The reimbursement to Cohen was disguised as payments for legal services, even though Cohen had not done any legal work in that time period, giving rise to the records falsification charges. In all, there were 11 payments to Cohen, from February through December of 2017.

A year later, Cohen pleaded guilty to a federal charge of violating campaign finance laws, and Pecker admitted his role in a non-prosecution agreement.

Both men testified before the New York City grand jury that indicted Trump.

Former President Trump leaves Trump Tower for Manhattan Criminal Court on Tuesday. Trump was booked and arraigned on 34 felony counts related to hush money payments made during his 2016 campaign.
Former President Trump leaves Trump Tower for Manhattan Criminal Court on Tuesday. Trump was booked and arraigned on 34 felony counts related to hush money payments made during his 2016 campaign.
Corey Sipkin/Associated Press

Trump’s aides had told some reporters that he would speak to reporters both before and after his court appearance in lower Manhattan earlier in the day, but he came and went without saying a word.

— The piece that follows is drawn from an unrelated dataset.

Genes (918): ABCA8, ABCB5, ABCB9, ABCG1, ABHD2, ABHD5, ACADSB, ACKR3, ACSL5, ACTL8, ADAMTS18, ADAMTS2, ADAMTS6, ADARB1, ADGRE1, AGAP3, AHNAK, AIG1, AJUBA, AK5, AKAP14, AKAP6, ALCAM, ALDH1A1, ALDH1L2, ALDH6A1, ALDH8A1, ALPK2, AMPD3, ANKRD1, ANKRD13A, ANKRD28, ANKRD29, ANKRD55, ANO2, ANTXR2, ANXA13, AOX1, AP1S2, AP4S1, APCDD1L, APOC1, APOD, APOL6, AQP3, ARG2, ARHGAP15, ARHGAP24, ARHGAP26, ARHGAP29, ARHGAP5, ARHGDIB, ARHGEF28, ARHGEF3, ARHGEF37, ARHGEF6, ARL14, ARMC9, ARNT2, ARRDC4, ARSL, ASAH1, ASNS, ASPA, ATF1, ATF3, ATP6V0D2, ATP6V1G3, ATP8B1, ATRNL1, AUTS2, B3GALT2, B3GNT7, BAG2, BAGE, BAIAP2, BAMBI, BCAP29, BCAS4, BCHE, BCL2, BDNF, BEND7, BEST3, BEX4, BGN, BLZF1, BMP5, BNC2, BPNT1, BPTF, BRAF, C10orf67, C10orf90, C11orf58, C12orf76, C19orf33, C1orf94, C2CD3, C5orf47, C5orf58, C6orf141, C7orf57, CABLES1, CACHD1, CADM1, CADPS2, CALB2, CAMK1G, CAPG, CAPN3, CAPSL, CARD16, CASP1, CASP4, CASZ1, CATSPER1, CBFB, CCDC136, CCDC141, CCDC148, CCDC15, CCDC30, CCDC69, CCDC80, CCL2, CCN6, CCND2, CCNK, CCRL2, CD200, CD274, CD33, CD47, CD83, CD96, CDA, CDC27, CDC42BPA, CDH1, CDH19, CDK12, CDK6, CDON, CDRT4, CEACAM1, CFAP299, CFAP58, CFAP95, CFB, CFLAR, CGA, CGN, CHAC1, CHRM3, CHST11, CHST4, CHST6, CITED1, CITED2, CLCN5, CLDN1, CLDN11, CLDN23, CLEC2B, CLEC2D, CLIC4, CMKLR2, CMTM8, CNIH3, CNKSR2, CNTNAP3, COL12A1, COL13A1, COL1A2, COL27A1, COL4A6, COL5A1, COL6A1, COLGALT2, COPA, CPA3, CPB2, CPM, CPQ, CPS1, CRACD, CRACR2A, CRADD, CREB3L1, CRYAB, CRYM, CSGALNACT1, CST7, CTH, CTHRC1, CTNNA1, CTNNA2, CTSH, CTTNBP2, CWC25, CXCL8, CXXC5, CYP27A1, CYP2R1, CYTIP, DAAM2, DAB2IP, DACT1, DAW1, DCT, DDIT3, DDX24, DENND2A, DEPTOR, DGKA, DGKH, DIAPH3, DIO2, DIPK1B, DMD, DNAH5, DNAJA4, DNAJB4, DNM3, DOCK2, DOCK9, DPF3, DSG2, DST, DUSP15, DUSP5, DUSP8, DYDC2, DYNC1H1, DYNC1I1, DYNC1LI2, DYRK2, E2F7, EBF1, ECM1, ECM2, EDIL3, EEPD1, EFR3B, EID3, EIF3B, EIF3F, EIF4A1, ELAPOR1, ELAVL2, ELFN2, ELL2, EML1, EN2, ENC1, ENDOD1, ENPP2, ENTHD1, ENTREP1, EPB41L4A, EPB41L4B, EPHA2, EPHA3, EPHA4, EPHB2, EPPK1, EPRS1, ERBB3, ERG, ERICH1, ESR1, ESRP1, ETS2, EVI5, EXT1, F2R, F2RL1, F2RL2, FABP5, FABP6, FABP7, FAM107B, FAM167B, FAM20C, FAM222A, FAM24B, FAM81A, FAM89A, FAP, FARSB, FAT3, FAXC, FAXDC2, FBLIM1, FBXO32, FCGR2A, FEZ1, FGD4, FGD6, FGF1, FHDC1, FHOD3, FLNB, FLRT3, FOLR3, FOS, FRMD3, FRMD4A, FST, FUBP3, FUT1, FUT8, FYN, GAB2, GADD45A, GAL3ST4, GALNT3, GAREM1, GAS1, GASK1B, GATA3, GBA3, GBP1, GBP3, GCOM1, GDPD1, GEM, GJA1, GJB1, GLB1L3, GLIPR1, GNAZ, GNB4, GNG12, GNG2, GNG7, GNPTAB, GOSR2, GPAT4, GPM6B, GPR3, GPR39, GPRC5B, GREB1, GRIK2, GSTM3, GXYLT2, GYG2, HAPLN1, HAS3, HBE1, HBEGF, HDAC4, HDGFL3, HEATR1, HES1, HEY2, HLA-DQA1, HMCN1, HMGN5, HNRNPH1, HSD11B1, HSPA5, HSPB8, HTN1, HTR7, HYI, ID4, IFT27, IFT43, IFT57, IFT81, IGF2BP3, IGSF11, IGSF3, IKZF2, IL12RB2, IL13RA2, IL15, IL17RD, IL18, IL1RAP, IL1RN, IL21R, IL27RA, IL32, IL6ST, IL7R, INHBE, INO80C, IQGAP1, IRF4, ITGB8, ITGBL1, ITIH5, ITM2A, JAK1, JAM3, JPH1, KANK1, KAZN, KCNE4, KCNJ2, KCNJ4, KCNU1, KCTD4, KIF3C, KIF6, KLF7, KLRC3, KRT18, KRT33A, KRT33B, KRT34, KRT8, KRT81, KRT86, KRTAP1-5, KRTAP4-9, KSR2, LAMA4, LAMB3, LAMC2, LARGE1, LCA5, LDB2, LEKR1, LIAS, LIG1, LIMA1, LIMCH1, LINGO2, LIPA, LMO7, LPCAT2, LPL, LRP12, LRP4, LUM, LURAP1L, LUZP1, LUZP4, LYPD1, LYPD6B, LZTS1, MAF, MAGEC1, MAML2, MAN1A1, MANEA, MANSC1, MAP1B, MAP1LC3C, MAP2K6, MAP3K7CL, MAP7D3, MAPK13, MARCKSL1, MAST4, MAT1A, MB, MB21D2, MCC, MCOLN3, MDFIC, MEAK7, MECOM, MEF2C, MEGF10, MELTF, MET, MFAP3L, MFSD12, MGAM, MGP, MIA, MITF, MKLN1, MLH3, MLLT3, MMP1, MMP12, MMP2, MMP3, MMP8, MOCOS, MOCS1, MORC1, MPP7, MSX2, MTDH, MTHFD2L, MYC, MYCT1, MYEF2, MYH2, MYLK, MYO10, MYO5A, MYO5C, MYPN, N4BP2L2, NABP1, NALCN, NALF1, NANOS1, NCALD, NCAM1, NECAB1, NEGR1, NES, NF1, NFATC2, NINJ1, NLGN1, NLRP1, NMNAT1, NMNAT2, NPAS2, NPDC1, NR0B1, NR1D2, NR2F2, NRP2, NRXN3, NTN4, NTRK2, NTRK3, NUAK1, NUCKS1, NUDT7, NUTF2, NXPE3, ODAD2, OGFRL1, OLIG1, OLR1, OMG, OPN3, OR51B4, OR7A5, OSBP2, OTUD4, PABIR1, PAG1, PAGE4, PALLD, PAPPA2, PARD6G, PAWR, PCDH18, PCDHB13, PCDHB4, PCDHB5, PCDHB6, PCLO, PDE1C, PDGFC, PDLIM1, PDZD2, PDZRN3, PEG10, PGBD3, PHKB, PHLDB2, PHYKPL, PITPNM2, PITPNM3, PLA2G6, PLAC1, PLAG1, PLCB1, PLCB4, PLCXD3, PLEKHB1, PLEKHF2, PLEKHH2, PLLP, PLP1, PLPP3, PLSCR1, PLXDC2, PLXNA1, PM20D2, PMAIP1, PMEPA1, PNKD, PNLIPRP3, PNPLA3, PODXL, POF1B, POLH, POLR2F, POLRMT, POSTN, POU3F2, PPARD, PPARG, PPM1E, PPME1, PPP1R14C, PPP4R3A, PRKAR2B, PRKCE, PRKD1, PROM1, PRR14L, PRR5, PRRG4, PRRX1, PRSS33, PRTG, PSG1, PSG2, PSG3, PSG4, PSG5, PSG6, PSG9, PTER, PTPRC, PTPRF, PVR, PXK, QPCT, RAB27B, RAB6B, RABL3, RADX, RASGRP3, RASSF2, RBFOX2, RBM26, RBMS2, RBMS3, RCAN3, RELN, REPS1, RETREG1, RFTN2, RGMB, RGS17, RGS2, RGS4, RGS5, RGS7, RHBDD1, RHOJ, RNF125, RNF144A, RNF144B, RNF150, RNF175, ROBO4, ROPN1, ROPN1B, RORA, RPH3AL, RPRD1A, RRAGD, RRAS2, RRM1, RTP4, RUBCNL, RUSC2, S100A1, S100A4, S100B, S1PR2, SAMD9, SAMD9L, SAR1B, SATB1, SCG5, SCRG1, SDC3, SECTM1, SEL1L3, SEMA3A, SEMA3E, SEMA4D, SEMA5A, SEMA6B, SERINC5, SERPINB2, SERPINB7, SERPINB8, SERPINE1, SERPINE2, SESN2, SETBP1, SFMBT2, SFRP1, SFXN3, SGCD, SGCE, SH2D4A, SHANK2, SHC4, SHISA2, SHISAL1, SHOC1, SIGIRR, SIGLEC15, SIPA1L2, SIRPB1, SIRPG, SKIC8, SLAIN2, SLAMF7, SLC11A2, SLC14A1, SLC16A10, SLC1A3, SLC1A4, SLC25A10, SLC25A21, SLC25A42, SLC26A4, SLC27A1, SLC31A1, SLC35F1, SLC37A2, SLC44A1, SLC49A4, SLC4A7, SLC5A3, SLC7A11, SLC7A7, SLC9A9, SLCO4A1, SLITRK6, SMAD4, SMAGP, SMG1, SMURF2, SMYD3, SNAI2, SNAPC1, SNCA, SNTB1, SOCS2, SORBS1, SORBS2, SORCS3, SOX10, SOX2, SOX4, SOX6, SP100, SP6, SPATA4, SPATS1, SPESP1, SPOCD1, SPOP, SPRY1, SPTLC3, SPX, SRD5A3, SRGN, SRPX, SRR, SSH1, SSTR1, ST18, ST3GAL4, ST3GAL6, ST6GAL1, ST6GALNAC2, ST6GALNAC3, ST8SIA1, ST8SIA4, STAC, STAT4, STC1, STC2, STEAP1, STK32A, STMN1, STXBP6, STYK1, SUGCT, SUPT16H, SYNDIG1, SYNE1, SYTL5, TACC1, TAFA2, TAGLN, TANK, TAOK3, TBC1D16, TBC1D8B, TBL1X, TBX2, TBX3, TBXA2R, TENM2, TFPI, TGFA, TGFBR3, THAP2, THRAP3, THSD4, THSD7B, TIMM8A, TIMP2, TIMP3, TINCR, TIPRL, TLK1, TLR4, TM4SF1, TM4SF18, TMCC2, TMED5, TMEM126B, TMEM139, TMEM168, TMEM171, TMEM185B, TMEM260, TMEM40, TMEM45A, TMEM52B, TMEM67, TMEM86A, TMOD2, TMPRSS15, TMPRSS3, TMPRSS5, TMTC1, TMX4, TNFRSF19, TNFSF4, TNS1, TNS3, TOX, TOX2, TPST1, TPTE, TRA2A, TRIB2, TRIM11, TRIM29, TRIM37, TRIM47, TRIM9, TRPC4, TRPM1, TRPM8, TSPAN33, TSPAN5, TTN, TUBE1, TWIST1, TXK, UCK1, UFM1, UGGT2, UNC13C, UQCC1, VAV3, VEPH1, VEZT, VLDLR, WARS1, WASF2, WDR19, WDR72, WWC3, WWOX, XDH, XYLT1, YIF1B, ZBED6, ZBTB20, ZBTB38, ZC3HAV1L, ZCCHC24, ZDHHC11, ZDHHC21, ZFP28, ZFP30, ZFP82, ZFP90, ZFR, ZMAT3, ZNF182, ZNF23, ZNF281, ZNF292, ZNF362, ZNF385D, ZNF404, ZNF418, ZNF419, ZNF420, ZNF426, ZNF432, ZNF493, ZNF551, ZNF566, ZNF568, ZNF569, ZNF570, ZNF571, ZNF573, ZNF585A, ZNF623, ZNF662, ZNF678, ZNF738, ZNF789, ZNF814, ZNF883
Column: 41392_2020_136_MOESM2_ESM.xlsx-mRNA_profiling-Gene_Symbol
Caption: several cancers, and such changes are correlated with poor prognosis, including in BLBC and TNBC.3**1**  Table S1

On the flight back to Florida on Tuesday afternoon, Trump again attacked Bragg and claimed he had done nothing wrong with his “totally legal $130,000 NDA,” or nondisclosure agreement.

Previously, he has called Bragg, who is Black, a “racist” beneficiary of liberal philanthropist George Soros and has warned of “death & destruction” if the case against him continues.

Trump delivered what has become a typical grievance-filled speech of late, spending 25 minutes lying about the 2020 election having been stolen from him through “millions” of illegal votes, complaining about the various investigations he has faced, attacking other prosecutors who are investigating him and generally claiming that he is being unfairly treated.

The New York case, though, is potentially the least of Trump’s troubles. A prosecutor in Fulton County, Georgia, is examining Trump’s attempts to coerce state officials to reverse Trump’s 2020 loss to Democrat Joe Biden in that state. The U.S. Department of Justice, meanwhile, is investigating Trump’s actions leading up to and on Jan. 6, 2021, when his coup attempt to remain in power led to a violent assault on the U.S. Capitol by a mob of his followers. The DOJ is separately looking at Trump’s refusal to turn over top-secret White House documents he retained in defiance of a subpoena.

All of those other investigations involve serious felonies that could lead to prison sentences of up to 20 years.

Despite all the criminal probes, though, Trump is running for the presidency again and leads in most polls of the 2024 race for the Republican nomination.